An inclusion complex of β-cyclodextrin (BCD) with salicylic acid (SAL) was used to illustrate the performance of CSA. The BCD molecule contains seven glucopyranose residues which form a shallow truncated cone with primary and secondary hydroxyl groups exposed to the solvent. The primary hydroxyl groups form the smaller rim of the cone. The secondary hydroxyl groups form the bigger rim. The molecule contains a hydrophobic cavity and is able to incorporate many organic molecules. Inclusion complexes of BCD with different “guest” molecules are stabilized by weak interactions (van der Waals and hydrogen bonds). At the classical MD level of theory, each reactant preserves its identity, so complexes of BCD are good candidates to use when describing mutual polarization. In addition, the guest molecule breaks the high symmetry of the host (BCD) molecule. This leads to huge charge distribution inhomogeneities in glucopyranose residues and allows us to check the parameterization of CSA in reactant resolution.

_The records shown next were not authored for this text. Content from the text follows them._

Reaction sequence 12
1. Carbamoyl phosphate + L-Ornithine => L-Citrulline. Carbamoyl phosphate + L-Ornithine <=> Orthophosphate + L-Citrulline (R01398, EC 2.1.3.3). Catalysed by ornithine carbamoyltransferase: argF (CINF_0346).
2. L-Citrulline + L-Aspartate => N-(L-Arginino)succinate. ATP + L-Citrulline + L-Aspartate <=> AMP + Diphosphate + N-(L-Arginino)succinate (R01954, EC 6.3.4.5). Catalysed by argininosuccinate synthase: argG (CINF_0907).
3. N-(L-Arginino)succinate => L-Arginine + Fumarate. N-(L-Arginino)succinate <=> Fumarate + L-Arginine (R01086, EC 4.3.2.1). Catalysed by argininosuccinate lyase: argH (CINF_0918).

Reaction sequence 13
1. L-Serine => O-Acetyl-L-serine. L-Serine + Acetyl-CoA <=> O-Acetyl-L-serine + CoA (R00586, EC 2.3.1.30). Catalysed by serine O-acetyltransferase: cysE (CINF_0534).
2. O-Acetyl-L-serine + Hydrogen sulfide => L-Cysteine. O-Acetyl-L-serine + Hydrogen sulfide <=> L-Cysteine + Acetate (R00897, EC 2.5.1.47). Catalysed by cysteine synthase: cysK (CINF_0544).

Reaction sequence 14
1. L-Aspartate => 4-Phospho-L-aspartate. Reaction R00480 (lysC), as in step 1 of reaction sequence 2.
2. 4-Phospho-L-aspartate => L-Aspartate 4-semialdehyde. Reaction R02291 (asd), as in step 2 of reaction sequence 2.
3. L-Aspartate 4-semialdehyde => L-Homoserine. Reaction R01773 (hom), as in step 3 of reaction sequence 6. Alternatively: Reaction R01775 (hom), as in step 3 of reaction sequence 6.
4. L-Homoserine => O-Succinyl-L-homoserine. Succinyl-CoA + L-Homoserine <=> CoA + O-Succinyl-L-homoserine (R01777, EC 2.3.1.46). Catalysed by homoserine O-acetyltransferase/O-succinyltransferase: metX (CINF_1472).
5. O-Succinyl-L-homoserine => L-Cystathionine. Reaction R03260. No gene of this genome is placed on this step.
6. From the product of step 3: L-Homoserine => O-Phospho-L-homoserine. Reaction R01771 (thrB), as in step 4 of reaction sequence 6.
7. O-Phospho-L-homoserine => L-Cystathionine. Reaction R13363. No gene of this genome is placed on this step.
8. L-Cystathionine => L-Homocysteine. Reaction R01286. No gene of this genome is placed on this step.
9. L-Homocysteine => L-Methionine. 5-Methyltetrahydropteroyltri-L-glutamate + L-Homocysteine <=> Tetrahydropteroyltri-L-glutamate + L-Methionine (R04405, EC 2.1.1.14). Catalysed by 5-methyltetrahydropteroyltriglutamate--homocysteine methyltransferase: metE (CINF_0797).

Reaction sequence 15
1. Glycerone phosphate <=> D-Glyceraldehyde 3-phosphate. D-Glyceraldehyde 3-phosphate <=> Glycerone phosphate (R01015, EC 5.3.1.1). Catalysed by triosephosphate isomerase (TIM): tpiA (CINF_1573).
2. D-Glyceraldehyde 3-phosphate <=> 3-Phospho-D-glyceroyl phosphate. D-Glyceraldehyde 3-phosphate + Orthophosphate + NAD+ <=> 3-Phospho-D-glyceroyl phosphate + NADH + H+ (R01061, EC 1.2.1.12). Catalysed by glyceraldehyde 3-phosphate dehydrogenase (phosphorylating): gapA (CINF_1575).
3. 3-Phospho-D-glyceroyl phosphate <=> 3-Phospho-D-glycerate. ATP + 3-Phospho-D-glycerate <=> ADP + 3-Phospho-D-glyceroyl phosphate (R01512, EC 2.7.2.3). Catalysed by phosphoglycerate kinase: pgk (CINF_1574).
4. 3-Phospho-D-glycerate <=> 2-Phospho-D-glycerate. 2-Phospho-D-glycerate <=> 3-Phospho-D-glycerate (R01518, EC 5.4.2.12). Catalysed by 2,3-bisphosphoglycerate-independent phosphoglycerate mutase: pgm (CINF_0045).
5. 2-Phospho-D-glycerate <=> Phosphoenolpyruvate. 2-Phospho-D-glycerate <=> Phosphoenolpyruvate + H2O (R00658, EC 4.2.1.11). Catalysed by enolase 1/2/3: eno (CINF_1753).
6. Phosphoenolpyruvate => Pyruvate. Reaction R00200. No gene of this genome is placed on this step.

Reaction sequence 16
1. Chorismate <=> Prephenate (R01715, EC 5.4.99.5). Catalysed by chorismate mutase / prephenate dehydratase: pheA (CINF_1483).
2. Prephenate => 3-(4-Hydroxyphenyl)pyruvate. Prephenate + NAD+ <=> 3-(4-Hydroxyphenyl)pyruvate + CO2 + NADH + H+ (R01728, EC 1.3.1.12). Catalysed by prephenate dehydrogenase: tyrA (CINF_0283).
3. 3-(4-Hydroxyphenyl)pyruvate => L-Tyrosine. L-Tyrosine + 2-Oxoglutarate <=> 3-(4-Hydroxyphenyl)pyruvate + L-Glutamate (R00734, EC 2.6.1.1, 2.6.1.9). Catalysed by aspartate aminotransferase: aspB (CINF_0806); histidinol-phosphate aminotransferase: hisC.

Reaction sequence 17
1. Pyruvate => (R)-2-Methylmalate. Reaction R07399. No gene of this genome is placed on this step.
2. (R)-2-Methylmalate => 2-Methylmaleate. (R)-2-Methylmalate <=> 2-Methylmaleate + H2O (R03896, EC 4.2.1.35). Catalysed by 3-isopropylmalate/(R)-2-methylmalate dehydratase large subunit: leuC (CINF_1704); 3-isopropylmalate/(R)-2-methylmalate dehydratase small subunit: leuD (CINF_0944).
3. 2-Methylmaleate => D-erythro-3-Methylmalate. 2-Methylmaleate + H2O <=> D-erythro-3-Methylmalate (R03898, EC 4.2.1.35). Catalysed by 3-isopropylmalate/(R)-2-methylmalate dehydratase large subunit: leuC; 3-isopropylmalate/(R)-2-methylmalate dehydratase small subunit: leuD.
4. D-erythro-3-Methylmalate => 2-Oxobutanoate. 2-Oxobutanoate + CO2 + NADH + H+ <=> D-erythro-3-Methylmalate + NAD+ (R00994, EC 1.1.1.85). Catalysed by 3-isopropylmalate dehydrogenase: leuB (CINF_0945).
Benzoxazinoid biosynthesis in Serratia sp. AS13
Subsystem of Path2Models BMID000000142386, a genome-scale metabolic model of Serratia sp. AS13. It holds 1 reaction and 1 gene.
The model assigns no subsystems; reactions are grouped by the KEGG pathway of their KEGG reaction. Arrows are two-way because the pipeline did not curate directions.

1. (1S,2R)-1-C-(indol-3-yl)glycerol 3-phosphate D-glyceraldehyde-3-phosphate-lyase, EC 4.1.2.8, 4.2.1.20
   indole + D-glyceraldehyde 3-phosphate <-> (1S,2R)-1-C-(indol-3-yl)glycerol 3-phosphate(2-)  (intracellular)
   Genes: SerAS13_2668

BCD has several conformers; more information about their structures can be found in [4549]. The conformer with a counterclockwise orientation of hydrogen bonds in both rims was chosen. The guest molecule was assumed to be in a planar conformation. The most stable conformer of SAL contains an intramolecular hydrogen bond between the phenyl hydroxyl hydrogen atom and the carbonyl oxygen atom from the carboxylic group. A less stable conformer was chosen for the MD calculation since, at first glance, it appears better suited to inter-reactant hydrogen-bond formation. The structures of the host and guest molecules are shown in Scheme 1.

Scheme 1
scheme 1

The host BCD molecule (a) together with the glucopyranose residue (b) and the guest SAL molecule (c)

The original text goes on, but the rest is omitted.